(Saved entries)

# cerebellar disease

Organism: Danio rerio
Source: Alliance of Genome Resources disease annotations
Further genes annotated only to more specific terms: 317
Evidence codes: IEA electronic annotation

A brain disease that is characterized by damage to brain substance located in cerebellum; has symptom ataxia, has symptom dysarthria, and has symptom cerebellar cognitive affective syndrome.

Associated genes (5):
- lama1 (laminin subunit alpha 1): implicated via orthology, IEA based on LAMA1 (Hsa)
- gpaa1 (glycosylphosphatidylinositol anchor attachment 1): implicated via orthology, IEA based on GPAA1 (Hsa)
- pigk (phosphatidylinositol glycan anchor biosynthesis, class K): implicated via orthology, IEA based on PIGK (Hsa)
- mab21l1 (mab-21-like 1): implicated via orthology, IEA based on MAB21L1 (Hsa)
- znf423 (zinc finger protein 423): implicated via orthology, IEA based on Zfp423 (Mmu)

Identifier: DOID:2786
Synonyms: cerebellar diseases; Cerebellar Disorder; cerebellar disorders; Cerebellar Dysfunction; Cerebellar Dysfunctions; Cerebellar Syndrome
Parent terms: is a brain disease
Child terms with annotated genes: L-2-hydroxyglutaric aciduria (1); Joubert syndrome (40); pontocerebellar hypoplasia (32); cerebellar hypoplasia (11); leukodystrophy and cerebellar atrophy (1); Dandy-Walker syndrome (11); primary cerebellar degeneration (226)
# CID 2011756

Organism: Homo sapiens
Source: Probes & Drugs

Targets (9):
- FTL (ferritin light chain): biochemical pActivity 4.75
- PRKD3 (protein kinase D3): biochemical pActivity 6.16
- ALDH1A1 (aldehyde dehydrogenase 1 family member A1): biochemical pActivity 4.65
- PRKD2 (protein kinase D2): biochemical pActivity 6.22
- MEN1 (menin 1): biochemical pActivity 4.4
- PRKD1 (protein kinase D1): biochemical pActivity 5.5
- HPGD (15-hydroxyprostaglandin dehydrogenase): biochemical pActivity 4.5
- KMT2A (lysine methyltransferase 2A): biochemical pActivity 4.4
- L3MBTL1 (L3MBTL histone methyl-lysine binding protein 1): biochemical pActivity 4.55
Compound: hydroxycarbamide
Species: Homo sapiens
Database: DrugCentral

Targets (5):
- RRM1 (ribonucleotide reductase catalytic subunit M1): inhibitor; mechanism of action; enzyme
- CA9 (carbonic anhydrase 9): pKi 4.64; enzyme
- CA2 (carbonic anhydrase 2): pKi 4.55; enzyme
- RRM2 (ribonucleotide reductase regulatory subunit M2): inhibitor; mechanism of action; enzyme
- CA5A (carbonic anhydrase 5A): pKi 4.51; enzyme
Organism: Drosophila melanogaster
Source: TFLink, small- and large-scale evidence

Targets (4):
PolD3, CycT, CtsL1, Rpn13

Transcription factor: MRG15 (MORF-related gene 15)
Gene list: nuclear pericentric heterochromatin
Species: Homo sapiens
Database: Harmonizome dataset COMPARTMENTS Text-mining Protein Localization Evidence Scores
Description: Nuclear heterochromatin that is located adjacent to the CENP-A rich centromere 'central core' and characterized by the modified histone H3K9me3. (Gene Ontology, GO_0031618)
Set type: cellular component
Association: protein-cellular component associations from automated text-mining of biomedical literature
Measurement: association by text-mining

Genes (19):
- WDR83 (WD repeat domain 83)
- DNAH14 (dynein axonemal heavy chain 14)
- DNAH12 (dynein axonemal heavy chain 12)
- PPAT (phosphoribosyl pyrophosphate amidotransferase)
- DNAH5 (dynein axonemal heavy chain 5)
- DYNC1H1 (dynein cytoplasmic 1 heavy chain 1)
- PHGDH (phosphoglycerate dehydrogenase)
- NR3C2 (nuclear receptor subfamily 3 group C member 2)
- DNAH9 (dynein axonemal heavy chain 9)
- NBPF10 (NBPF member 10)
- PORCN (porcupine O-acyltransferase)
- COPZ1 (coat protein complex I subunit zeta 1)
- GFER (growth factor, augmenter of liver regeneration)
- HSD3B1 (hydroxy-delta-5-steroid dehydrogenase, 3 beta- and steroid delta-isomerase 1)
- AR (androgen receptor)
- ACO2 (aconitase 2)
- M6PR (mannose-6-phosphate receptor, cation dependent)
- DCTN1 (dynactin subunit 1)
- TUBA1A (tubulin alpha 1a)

WORK TASK
Please extract exactly, and only, the lines from the line containing "- PHGDH (phosphoglycerate dehydrogenase)" through the last line of the records.

ANSWER SPACE
- PHGDH (phosphoglycerate dehydrogenase)
- NR3C2 (nuclear receptor subfamily 3 group C member 2)
- DNAH9 (dynein axonemal heavy chain 9)
- NBPF10 (NBPF member 10)
- PORCN (porcupine O-acyltransferase)
- COPZ1 (coat protein complex I subunit zeta 1)
- GFER (growth factor, augmenter of liver regeneration)
- HSD3B1 (hydroxy-delta-5-steroid dehydrogenase, 3 beta- and steroid delta-isomerase 1)
- AR (androgen receptor)
- ACO2 (aconitase 2)
- M6PR (mannose-6-phosphate receptor, cation dependent)
- DCTN1 (dynactin subunit 1)
- TUBA1A (tubulin alpha 1a)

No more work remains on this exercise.